Before I get into the cropping aspect, I just like to say that mechanical tillage “stirs” up the soil, breaking up aggregate structure to more powder form. Soil that has no particular aggregate structure, especially one that has been formed by the roots of plants for many years, is more conducive to erosion and compaction. Erosion, because the destroyed aggregate structure gives much more surface area for much smaller particles, meaning that water takes a lot longer to percolate or infiltrate down into the soil horizons. Therefore, water is more likely to run off instead, leaving only the top few inches wet, and bone dry underneath. Compaction, because these soil particles are more apt to stick together, and be pushed together when heavy equipment go over it, creating more of a platy or blocky structure instead of a normal and natural cylindrical soil structure. Compaction may not be seen at the top 6 to 8 inches of the soil, but there’s more than likely going to be hard-pan just about a foot down where most tillage equipment, and no crop roots, can reach.

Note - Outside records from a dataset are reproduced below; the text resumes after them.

Set: Abnormal Spike Wave Discharge MP:0008840
Species: Mus musculus
Database: Enrichr library MGI Mammalian Phenotype Level 4 2024
Set type: genes associated with a phenotype
Resource: http://www.informatics.jax.org/

Genes (22):
Adra2a Lgi1 Gabra1 Hcn2 Hdac4 Elavl3 Scn1a Slc10a4 Ube3a Atp1a3 Cacna1g Lhx6 Arx Gnao1 Cacna2d2 Celf4 Gnb1 Cacna1a Ap3d1 Gria4 Kcnh3 Scn8a
NAPEPLD (Homo sapiens): relations recorded in curated interaction databases

NAPEPLD interacts with CLEC4M (BioGRID) [PMID 33961781]; DDX39A (BioGRID) [PMID 32393512]; DISC1 (IntAct) [PMID 31413325]; PPP1CC (BioGRID) [PMID 23080069].
FEZF1 (FEZ family zinc finger 1)
Homo sapiens, ChEA3 tissue library, lung

Content: genes co-expressed with the factor in samples of this tissue

Co-expressed genes (300):
RP1-302G2.5, CPLX3, OGDHL, HTR3E, AC152010.1, DRD2, HMX2, SCRT2, DPYSL5, GNG13, MTCO2P12, SH2D6, SOBP, CTNNA2, KCNJ4, RCOR2, OLIG1, PSD2, MYBPC2, ANO7, SYNDIG1, POU4F1, KCNA2, CDK5R2, PIMREG,
KCNH2, RP11-635O16.1, AZGP1P1, NOXO1, PDZD4, COL11A2, XKR7, HMX3, LZTS1, POU2AF2, HPCA, ATG5, AASDHPPT, SEPTIN3, IGSF21, MYT1, HS6ST3, PDSS2, COL9A3, NCAM1, CHAT, TMEM151B, CCDC92B, RP11-1109M24.7, CRMP1,
RGS13, SLC18A3, PDE2A, GJC3, B4GALNT4, LRRC56, KCNC1, GPC2, RP4-604G5.3, RSPO4, HRH3, SLC8A2, STMN3, SLIT1, PRAME, HEPACAM2, TMPRSS5, SRPK3, NHLH1, EMILIN3, RASD2, CCDC188, FNDC5, CRHR1, BRSK2,
HOXC4, CNPY1, KIF1A, GRM2, ADORA1, KLHDC8A, IGKV2OR2-10, TFDP1, NYAP1, RAB39A, SPSB4, ARNT2, RBFOX1, CAMKV, ACTL6B, LRRC14B, NXPH4, L1CAM, ARHGEF19, MCF2L, TNNI1, TMEM121B, EFNA3, TSPOAP1, DLAT,
MAGEA9B, IL17RB, MAPK8IP1, CYP4F27P, CBLN1, OR14A16, NKX2-4, DLGAP3, RP11-169D4.4, KCNQ4, SCRT1, MARCKSL1, GOLGA7B, RBM38, AP006294.2, KIF5C, DEFA6, DGKZ, RTN4R, SAP25, MAPK8IP2, SEMA6C, EN2, FAM222A, CPLX1,
PDIA2, MEX3A, TUBB2B, ESPN, CNR1, CNIH2, NKAIN1, NEFH, ISM2, RP11-555K2.2, LARGE2, AZGP1, USP28, TMEM74, LYPLA1, PGBD4P5, RP11-834C11.12, NRTN, SOWAHA, CELSR3, DSCAML1, TRPM5, LOC102724560, IGLV11-55, CBFA2T2,
POU2F3, CACNA1B, SCG3, RUNDC3A, AC245015.1, RGS8, MPP2, RP3-359N14.1, CDH22, NCAN, NKAPD1, WSCD1, BRSK1, STMN4, PSD, PLCXD3, HES6, HOXA10, HLA-DPB2, ADGRB2, HOXA9, PLEKHG5, MT3, RIMS3, CNP,
TMPRSS6, MTRES1, TMEM198, OLIG2, RAC3, GNG4, QRSL1, DPYSL3, MSANTD4, NEUROD6, KCNQ2, ANKRD13B, SSTR3, SCAMP5, RPL5P19, KRTAP5-1, HOXC9, RIMBP2, PODXL2, KMT5C, GPR6, LINGO1, BTBD17, SYT7, LMAN1L,
RIPPLY2, AVPR2, GAL3ST3, SLC67A1, SPINDOC, ATOH1, KIF5A, FOXO6, SNAP91, SRCIN1, HDAC2, SLC29A1, CBFA2T3, ACKR3, SV2B, VSTM2B, EBF3, BMP7, CRACD, FBLL1, CHRNB2, MACROD1, APBA2, UTS2R, HMGB3P13,
ASCL2, ZBTB12, FAR2P4, ATP2B2, BAHCC1, NTN3, INA, HOXC5, OVOL3, UNC13A, PLEKHG4B, CLPSL2, SPIB, FBXO41, CALHM1, ATP1A3, EPHA8, TMEFF1, PAQR4, ADAM22, PLEKHB1, FOXN4, WNK2, JAG2, ATP8A2,
SOX9, CAMKK1, ACAP3, ASPNAT, INSM1, BMX, SPTBN2, ELAVL2, MAGEA12, CELF3, USP41P, IGHVII-78-1, LSM14B, RASSF6, CENPV, CHST8, HOXD3, FBXL16, POU3F2, CKB, DGKI, SCGB1D2, IGSF8, HOXC6, MADD,
NRXN2, MNX1, VWA5B2, SNRNP200, CABP7, TSHZ1, AVIL, UBE2QL1, RP11-566K11.2, ZW10, SS18L1, ELMOD1, TAMALIN, MACROH2A2, CCDC14, CDC25B, ARHGAP20, TIGD3, SUGP2, PLEKHA6, CDK5R1, PRR36, DNAJC6, TFAP2E, NAALADL1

With crop production, tilling *temporarily* eradicates competition from other plants (all in a perfect world), creating a “clean canvas” for seeding annual grains and legumes into. That’s actually not true. Tilling stirs up dormant annual forb seeds (again, we love to call them “weeds”) to germinate and quickly cover the soil. This “infestation” is detrimental to the ultimate goal of getting a clean grain crop off, and bad to the conventional farmer, but a good thing on Nature’s terms. I always chuckle at the surprise that farmers I talk to get when I tell them they’re always going to have a seed bank in their soil.

The sown crop takes advantage of the temporary lack of competition and the nutrients released by the bacteria consuming the organic matter to give a bumper crop. This production boost is only temporary. The soil basically cannibalizes itself out of increasingly less organic matter, and with the regular tillage activity before seeding and after harvesting, there is also a lot of loss of topsoil from erosion by wind and water. Quite frankly erosion still also happens while the crop is in the ground, just not as heavily as in the spring and post-harvest.

This has been going on for many decades now. There are pictures and reports of as much as 6 feet or more of topsoil that has been lost from tillage. Many farmers are no longer farming topsoil, but actually subsoil, the B (and maybe some in the C) horizons instead of the OM and A horizons. How depressing is that? Not only that, but the southwestern states, as well as other parts of the world undergoing desertification, are seeing massive dust storms the likes of what was seen during the Dirty ’30s.

That soil that gets eroded away doesn’t come back, folks. It goes into waterways and fills up streams and rivers, choking them with fine soil particulate. This gets carried all the way out to the ocean. Tiny soil particles picked up by the wind are carried for miles upon miles, and deposited elsewhere. All, lost from its original source forever.

Since a lot of precious topsoil and organic matter is all but gone, which is that natural “skin” that bonds plants with the microbe community so that plants can easily get nutrients without human assistance in the form of fertilizers, in order to keep growing crops on this naked, hungry, thirsty, and feverish soil, regular fertilizing from pelleted or liquid petroleum-sourced fertilizers is needed.